Segment Start: Dataset entries

Heme biosynthesis, bacteria, glutamyl-tRNA => coproporphyrin III => heme (module M00926, complete in this genome)
1) L-Glutamyl-tRNA(Glu) => (S)-4-Amino-5-oxopentanoate. L-Glutamyl-tRNA(Glu) + NADPH + H+ <=> (S)-4-Amino-5-oxopentanoate + tRNA(Glu) + NADP+ (R04109, EC 1.2.1.70). Catalysed by glutamyl-tRNA reductase: hemA (MPSD_09760).
2) (S)-4-Amino-5-oxopentanoate => 5-Aminolevulinate. 5-Aminolevulinate <=> (S)-4-Amino-5-oxopentanoate (R02272, EC 5.4.3.8). Catalysed by glutamate-1-semialdehyde 2,1-aminomutase: hemL (MPSD_10000).
3) 5-Aminolevulinate => Porphobilinogen. 2 5-Aminolevulinate <=> Porphobilinogen + 2 H2O (R00036, EC 4.2.1.24). Catalysed by porphobilinogen synthase: hemB (MPSD_09730).
4) Porphobilinogen => Hydroxymethylbilane. 4 Porphobilinogen + H2O <=> Hydroxymethylbilane + 4 Ammonia (R00084, EC 2.5.1.61). Catalysed by hydroxymethylbilane synthase: hemC (MPSD_09750).
5) Hydroxymethylbilane => Uroporphyrinogen III. Hydroxymethylbilane <=> Uroporphyrinogen III + H2O (R03165, EC 4.2.1.75). Catalysed by uroporphyrinogen-III synthase: MPSD_06360; uroporphyrinogen III methyltransferase / synthase: hemD (MPSD_09740).
6) Uroporphyrinogen III => Coproporphyrinogen III. Uroporphyrinogen III <=> Coproporphyrinogen III + 4 CO2 (R03197, EC 4.1.1.37). Catalysed by uroporphyrinogen decarboxylase: hemE (MPSD_20640).
7) Coproporphyrinogen III => Coproporphyrin III. Coproporphyrinogen III + 3 Oxygen <=> Coproporphyrin III + 3 Hydrogen peroxide (R04178, EC 1.3.3.15). Catalysed by protoporphyrinogen/coproporphyrinogen III oxidase: hemY (MPSD_20650).
8) Coproporphyrin III => Fe-coproporphyrin III. Fe-coproporphyrin III + 2 H+ <=> Coproporphyrin III + Fe2+ (R11329, EC 4.99.1.9). Catalysed by protoporphyrin/coproporphyrin ferrochelatase: hemH (MPSD_23220).
9) Fe-coproporphyrin III => Heme. Fe-coproporphyrin III + 2 Hydrogen peroxide <=> Heme + 2 CO2 + 4 H2O (R11522, EC 1.3.98.5). Catalysed by hydrogen peroxide-dependent heme synthase: MPSD_20660.

Siroheme biosynthesis, glutamyl-tRNA => siroheme (module M00846, complete in this genome)
1) L-Glutamyl-tRNA(Glu) => (S)-4-Amino-5-oxopentanoate. Reaction R04109 (hemA), as in step 1 of module M00926.
2) (S)-4-Amino-5-oxopentanoate => 5-Aminolevulinate. Reaction R02272 (hemL), as in step 2 of module M00926.
3) 5-Aminolevulinate => Porphobilinogen. Reaction R00036 (hemB), as in step 3 of module M00926.
4) Porphobilinogen => Hydroxymethylbilane. Reaction R00084 (hemC), as in step 4 of module M00926.
5) Hydroxymethylbilane => Uroporphyrinogen III. Reaction R03165 (MPSD_06360, hemD), as in step 5 of module M00926.
6) Uroporphyrinogen III => Precorrin 2. 2 S-Adenosyl-L-methionine + Uroporphyrinogen III <=> 2 S-Adenosyl-L-homocysteine + Precorrin 2 (R03194, EC 2.1.1.107). Catalysed by uroporphyrin-III C-methyltransferase / precorrin-2 dehydrogenase / sirohydrochlorin ferrochelatase: cysG (MPSD_18950); uroporphyrinogen III methyltransferase / synthase: hemD.
7) Precorrin 2 => Sirohydrochlorin. Precorrin 2 + NAD+ <=> Sirohydrochlorin + NADH + H+ (R03947, EC 1.3.1.76). Catalysed by uroporphyrin-III C-methyltransferase / precorrin-2 dehydrogenase / sirohydrochlorin ferrochelatase: cysG.
8) Sirohydrochlorin => Siroheme. Siroheme + 2 H+ <=> Fe2+ + Sirohydrochlorin (R02864, EC 4.99.1.4). Catalysed by uroporphyrin-III C-methyltransferase / precorrin-2 dehydrogenase / sirohydrochlorin ferrochelatase: cysG.

Cobalamin biosynthesis, aerobic, uroporphyrinogen III => precorrin 2 => cobyrinate a,c-diamide (module M00925, partly present)
1) Uroporphyrinogen III => Precorrin 2. Reaction R03194 (cysG, hemD), as in step 6 of module M00846.
2) Precorrin 2 => Precorrin 3A. S-Adenosyl-L-methionine + Precorrin 2 <=> S-Adenosyl-L-homocysteine + Precorrin 3A + H+ (R03948, EC 2.1.1.130). Catalysed by precorrin-2 C20-methyltransferase / precorrin-3B C17-methyltransferase: cobIJ (MPSD_31610).
3) Precorrin 3A => Precorrin 3B. Precorrin 3A + Oxygen + NADH + H+ <=> Precorrin 3B + NAD+ + H2O (R05217, EC 1.14.13.83). Catalysed by precorrin-3B synthase: cobG (MPSD_31590).
4) Precorrin 3B => Precorrin 4. S-Adenosyl-L-methionine + Precorrin 3B <=> S-Adenosyl-L-homocysteine + Precorrin 4 (R05180, EC 2.1.1.131). Catalysed by precorrin-2 C20-methyltransferase / precorrin-3B C17-methyltransferase: cobIJ.
5) Precorrin 4 => Precorrin 5. S-Adenosyl-L-methionine + Precorrin 4 <=> S-Adenosyl-L-homocysteine + Precorrin 5 (R05181, EC 2.1.1.133). Catalysed by precorrin-4/cobalt-precorrin-4 C11-methyltransferase: cobM (MPSD_31700).
6) Precorrin 5 => Precorrin 6X. Precorrin 6X + Acetate + S-Adenosyl-L-homocysteine <=> Precorrin 5 + S-Adenosyl-L-methionine + H2O (R05219, EC 2.1.1.152). Catalysed by precorrin-6A synthase: cobF (MPSD_47180).
7) Precorrin 6X => Precorrin 6Y. Precorrin 6Y + NADP+ <=> Precorrin 6X + NADPH + H+ (R05150, EC 1.3.1.54). Catalysed by precorrin-6A/cobalt-precorrin-6A reductase: cobK (MPSD_31690).
8) Precorrin 6Y => Precorrin 8X. 2 S-Adenosyl-L-methionine + Precorrin 6Y <=> 2 S-Adenosyl-L-homocysteine + Precorrin 8X + CO2 (R05149, EC 2.1.1.132). Catalysed by precorrin-6B C5,15-methyltransferase / cobalt-precorrin-6B C5,C15-methyltransferase: cobL (MPSD_31710).
9) Precorrin 8X <=> Hydrogenobyrinate (R05177, EC 5.4.99.61). Catalysed by precorrin-8X/cobalt-precorrin-8 methylmutase: cobH (MPSD_31600).
10) Hydrogenobyrinate => Hydrogenobyrinate a,c diamide. Hydrogenobyrinate + 2 L-Glutamine + 2 ATP + 2 H2O <=> Hydrogenobyrinate a,c diamide + 2 Orthophosphate + 2 L-Glutamate + 2 ADP (R05224, EC 6.3.5.9). Catalysed by cobyrinic acid a,c-diamide synthase: cobB_1 (MPSD_18940).
11) Hydrogenobyrinate a,c diamide => Cob(II)yrinate a,c diamide. Hydrogenobyrinate a,c diamide + Cobalt ion + ATP + H2O <=> Cob(II)yrinate a,c diamide + Orthophosphate + ADP + H+ (R05227, EC 6.6.1.2). Catalysed by cobaltochelatase CobN: cobN (MPSD_31490).

Heme biosynthesis, plants and bacteria, glutamate => heme (module M00121, partly present)
1) L-Glutamate => L-Glutamyl-tRNA(Glu). tRNA(Glu) + L-Glutamate + ATP <=> L-Glutamyl-tRNA(Glu) + Diphosphate + AMP (R05578, EC 6.1.1.17). Catalysed by glutamyl-tRNA synthetase: gltX (MPSD_41210).
2) L-Glutamyl-tRNA(Glu) => (S)-4-Amino-5-oxopentanoate. Reaction R04109 (hemA), as in step 1 of module M00926.
3) (S)-4-Amino-5-oxopentanoate => 5-Aminolevulinate. Reaction R02272 (hemL), as in step 2 of module M00926.
4) 5-Aminolevulinate => Porphobilinogen. Reaction R00036 (hemB), as in step 3 of module M00926.
5) Porphobilinogen => Hydroxymethylbilane. Reaction R00084 (hemC), as in step 4 of module M00926.
6) Hydroxymethylbilane => Uroporphyrinogen III. Reaction R03165 (MPSD_06360, hemD), as in step 5 of module M00926.
7) Uroporphyrinogen III => Coproporphyrinogen III. Reaction R03197 (hemE), as in step 6 of module M00926.
8) Coproporphyrinogen III => Protoporphyrinogen IX. Reaction R03220 or R06895. No gene of this genome is placed on this step.
9) Protoporphyrinogen IX => Protoporphyrin. Protoporphyrinogen IX + 3 Oxygen <=> Protoporphyrin + 3 Hydrogen peroxide (R03222, EC 1.3.3.4). Catalysed by protoporphyrinogen/coproporphyrinogen III oxidase: hemY.
10) Protoporphyrin => Heme. Protoporphyrin + Fe2+ <=> Heme + 2 H+ (R00310, EC 4.98.1.1). Catalysed by protoporphyrin/coproporphyrin ferrochelatase: hemH.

Segment End: Dataset entries

■ **Task to carry out**: Only the lines from the one holding "8) Coproporphyrinogen III" through the end of the listing should appear in the response, each restated exactly.

■ **Response area**:
8) Coproporphyrinogen III => Protoporphyrinogen IX. Reaction R03220 or R06895. No gene of this genome is placed on this step.
9) Protoporphyrinogen IX => Protoporphyrin. Protoporphyrinogen IX + 3 Oxygen <=> Protoporphyrin + 3 Hydrogen peroxide (R03222, EC 1.3.3.4). Catalysed by protoporphyrinogen/coproporphyrinogen III oxidase: hemY.
10) Protoporphyrin => Heme. Protoporphyrin + Fe2+ <=> Heme + 2 H+ (R00310, EC 4.98.1.1). Catalysed by protoporphyrin/coproporphyrin ferrochelatase: hemH.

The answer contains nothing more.